Below is a block of records; repeat all of them exactly.

BEGIN

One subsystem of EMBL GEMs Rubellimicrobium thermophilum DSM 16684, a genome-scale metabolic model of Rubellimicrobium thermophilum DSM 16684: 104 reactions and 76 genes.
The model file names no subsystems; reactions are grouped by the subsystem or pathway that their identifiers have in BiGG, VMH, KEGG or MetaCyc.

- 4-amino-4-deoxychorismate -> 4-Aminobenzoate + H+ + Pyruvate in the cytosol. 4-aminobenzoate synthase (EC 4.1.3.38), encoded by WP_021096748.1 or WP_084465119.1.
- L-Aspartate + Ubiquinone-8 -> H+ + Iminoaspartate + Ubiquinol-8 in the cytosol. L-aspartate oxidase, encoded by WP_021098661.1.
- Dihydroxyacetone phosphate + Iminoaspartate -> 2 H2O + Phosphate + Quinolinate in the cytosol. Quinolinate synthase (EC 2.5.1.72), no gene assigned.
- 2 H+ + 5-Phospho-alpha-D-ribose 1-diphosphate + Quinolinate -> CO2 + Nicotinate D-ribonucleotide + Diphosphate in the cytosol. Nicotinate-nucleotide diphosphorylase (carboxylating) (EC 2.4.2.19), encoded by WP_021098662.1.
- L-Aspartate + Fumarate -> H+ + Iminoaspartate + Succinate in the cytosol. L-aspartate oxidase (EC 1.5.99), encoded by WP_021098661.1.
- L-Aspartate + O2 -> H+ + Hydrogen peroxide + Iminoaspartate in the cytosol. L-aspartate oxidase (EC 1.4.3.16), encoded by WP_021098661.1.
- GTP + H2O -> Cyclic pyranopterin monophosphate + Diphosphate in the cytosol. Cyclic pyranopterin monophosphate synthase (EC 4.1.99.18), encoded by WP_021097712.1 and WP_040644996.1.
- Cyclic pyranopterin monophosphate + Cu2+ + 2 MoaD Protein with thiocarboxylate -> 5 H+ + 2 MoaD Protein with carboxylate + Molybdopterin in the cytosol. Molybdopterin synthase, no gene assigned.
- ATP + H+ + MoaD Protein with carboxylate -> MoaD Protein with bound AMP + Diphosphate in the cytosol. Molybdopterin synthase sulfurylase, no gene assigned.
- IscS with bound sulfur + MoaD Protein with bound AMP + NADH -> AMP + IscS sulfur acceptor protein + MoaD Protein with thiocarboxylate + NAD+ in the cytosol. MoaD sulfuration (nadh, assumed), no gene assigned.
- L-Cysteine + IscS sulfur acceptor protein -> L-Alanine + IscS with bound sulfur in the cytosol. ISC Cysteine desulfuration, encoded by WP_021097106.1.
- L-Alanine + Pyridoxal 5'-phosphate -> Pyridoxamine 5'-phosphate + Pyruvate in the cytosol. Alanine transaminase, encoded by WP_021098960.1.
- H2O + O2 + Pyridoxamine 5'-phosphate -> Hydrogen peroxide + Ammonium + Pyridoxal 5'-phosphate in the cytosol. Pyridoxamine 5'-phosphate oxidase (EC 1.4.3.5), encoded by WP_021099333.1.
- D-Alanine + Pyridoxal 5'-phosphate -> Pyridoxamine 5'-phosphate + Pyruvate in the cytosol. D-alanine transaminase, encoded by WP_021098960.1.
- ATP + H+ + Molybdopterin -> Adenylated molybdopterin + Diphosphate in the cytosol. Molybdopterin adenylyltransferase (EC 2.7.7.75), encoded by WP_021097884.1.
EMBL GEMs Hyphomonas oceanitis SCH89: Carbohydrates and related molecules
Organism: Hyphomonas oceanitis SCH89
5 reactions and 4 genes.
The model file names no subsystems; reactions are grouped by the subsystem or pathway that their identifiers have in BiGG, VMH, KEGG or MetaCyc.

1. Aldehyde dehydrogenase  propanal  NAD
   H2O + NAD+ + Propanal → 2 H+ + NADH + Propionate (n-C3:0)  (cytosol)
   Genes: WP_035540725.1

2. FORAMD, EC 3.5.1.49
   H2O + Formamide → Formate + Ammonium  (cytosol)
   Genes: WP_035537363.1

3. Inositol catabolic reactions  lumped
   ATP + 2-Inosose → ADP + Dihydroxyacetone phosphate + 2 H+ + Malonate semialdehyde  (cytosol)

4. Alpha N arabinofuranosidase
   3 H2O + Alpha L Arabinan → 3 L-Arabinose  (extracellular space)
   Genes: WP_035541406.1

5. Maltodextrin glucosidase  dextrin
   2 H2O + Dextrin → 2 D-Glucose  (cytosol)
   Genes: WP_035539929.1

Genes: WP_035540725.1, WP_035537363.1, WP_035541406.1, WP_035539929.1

END

*Answer to the problem*.
One subsystem of EMBL GEMs Rubellimicrobium thermophilum DSM 16684, a genome-scale metabolic model of Rubellimicrobium thermophilum DSM 16684: 104 reactions and 76 genes.
The model file names no subsystems; reactions are grouped by the subsystem or pathway that their identifiers have in BiGG, VMH, KEGG or MetaCyc.

- 4-amino-4-deoxychorismate -> 4-Aminobenzoate + H+ + Pyruvate in the cytosol. 4-aminobenzoate synthase (EC 4.1.3.38), encoded by WP_021096748.1 or WP_084465119.1.
- L-Aspartate + Ubiquinone-8 -> H+ + Iminoaspartate + Ubiquinol-8 in the cytosol. L-aspartate oxidase, encoded by WP_021098661.1.
- Dihydroxyacetone phosphate + Iminoaspartate -> 2 H2O + Phosphate + Quinolinate in the cytosol. Quinolinate synthase (EC 2.5.1.72), no gene assigned.
- 2 H+ + 5-Phospho-alpha-D-ribose 1-diphosphate + Quinolinate -> CO2 + Nicotinate D-ribonucleotide + Diphosphate in the cytosol. Nicotinate-nucleotide diphosphorylase (carboxylating) (EC 2.4.2.19), encoded by WP_021098662.1.
- L-Aspartate + Fumarate -> H+ + Iminoaspartate + Succinate in the cytosol. L-aspartate oxidase (EC 1.5.99), encoded by WP_021098661.1.
- L-Aspartate + O2 -> H+ + Hydrogen peroxide + Iminoaspartate in the cytosol. L-aspartate oxidase (EC 1.4.3.16), encoded by WP_021098661.1.
- GTP + H2O -> Cyclic pyranopterin monophosphate + Diphosphate in the cytosol. Cyclic pyranopterin monophosphate synthase (EC 4.1.99.18), encoded by WP_021097712.1 and WP_040644996.1.
- Cyclic pyranopterin monophosphate + Cu2+ + 2 MoaD Protein with thiocarboxylate -> 5 H+ + 2 MoaD Protein with carboxylate + Molybdopterin in the cytosol. Molybdopterin synthase, no gene assigned.
- ATP + H+ + MoaD Protein with carboxylate -> MoaD Protein with bound AMP + Diphosphate in the cytosol. Molybdopterin synthase sulfurylase, no gene assigned.
- IscS with bound sulfur + MoaD Protein with bound AMP + NADH -> AMP + IscS sulfur acceptor protein + MoaD Protein with thiocarboxylate + NAD+ in the cytosol. MoaD sulfuration (nadh, assumed), no gene assigned.
- L-Cysteine + IscS sulfur acceptor protein -> L-Alanine + IscS with bound sulfur in the cytosol. ISC Cysteine desulfuration, encoded by WP_021097106.1.
- L-Alanine + Pyridoxal 5'-phosphate -> Pyridoxamine 5'-phosphate + Pyruvate in the cytosol. Alanine transaminase, encoded by WP_021098960.1.
- H2O + O2 + Pyridoxamine 5'-phosphate -> Hydrogen peroxide + Ammonium + Pyridoxal 5'-phosphate in the cytosol. Pyridoxamine 5'-phosphate oxidase (EC 1.4.3.5), encoded by WP_021099333.1.
- D-Alanine + Pyridoxal 5'-phosphate -> Pyridoxamine 5'-phosphate + Pyruvate in the cytosol. D-alanine transaminase, encoded by WP_021098960.1.
- ATP + H+ + Molybdopterin -> Adenylated molybdopterin + Diphosphate in the cytosol. Molybdopterin adenylyltransferase (EC 2.7.7.75), encoded by WP_021097884.1.
EMBL GEMs Hyphomonas oceanitis SCH89: Carbohydrates and related molecules
Organism: Hyphomonas oceanitis SCH89
5 reactions and 4 genes.
The model file names no subsystems; reactions are grouped by the subsystem or pathway that their identifiers have in BiGG, VMH, KEGG or MetaCyc.

1. Aldehyde dehydrogenase  propanal  NAD
   H2O + NAD+ + Propanal → 2 H+ + NADH + Propionate (n-C3:0)  (cytosol)
   Genes: WP_035540725.1

2. FORAMD, EC 3.5.1.49
   H2O + Formamide → Formate + Ammonium  (cytosol)
   Genes: WP_035537363.1

3. Inositol catabolic reactions  lumped
   ATP + 2-Inosose → ADP + Dihydroxyacetone phosphate + 2 H+ + Malonate semialdehyde  (cytosol)

4. Alpha N arabinofuranosidase
   3 H2O + Alpha L Arabinan → 3 L-Arabinose  (extracellular space)
   Genes: WP_035541406.1

5. Maltodextrin glucosidase  dextrin
   2 H2O + Dextrin → 2 D-Glucose  (cytosol)
   Genes: WP_035539929.1

Genes: WP_035540725.1, WP_035537363.1, WP_035541406.1, WP_035539929.1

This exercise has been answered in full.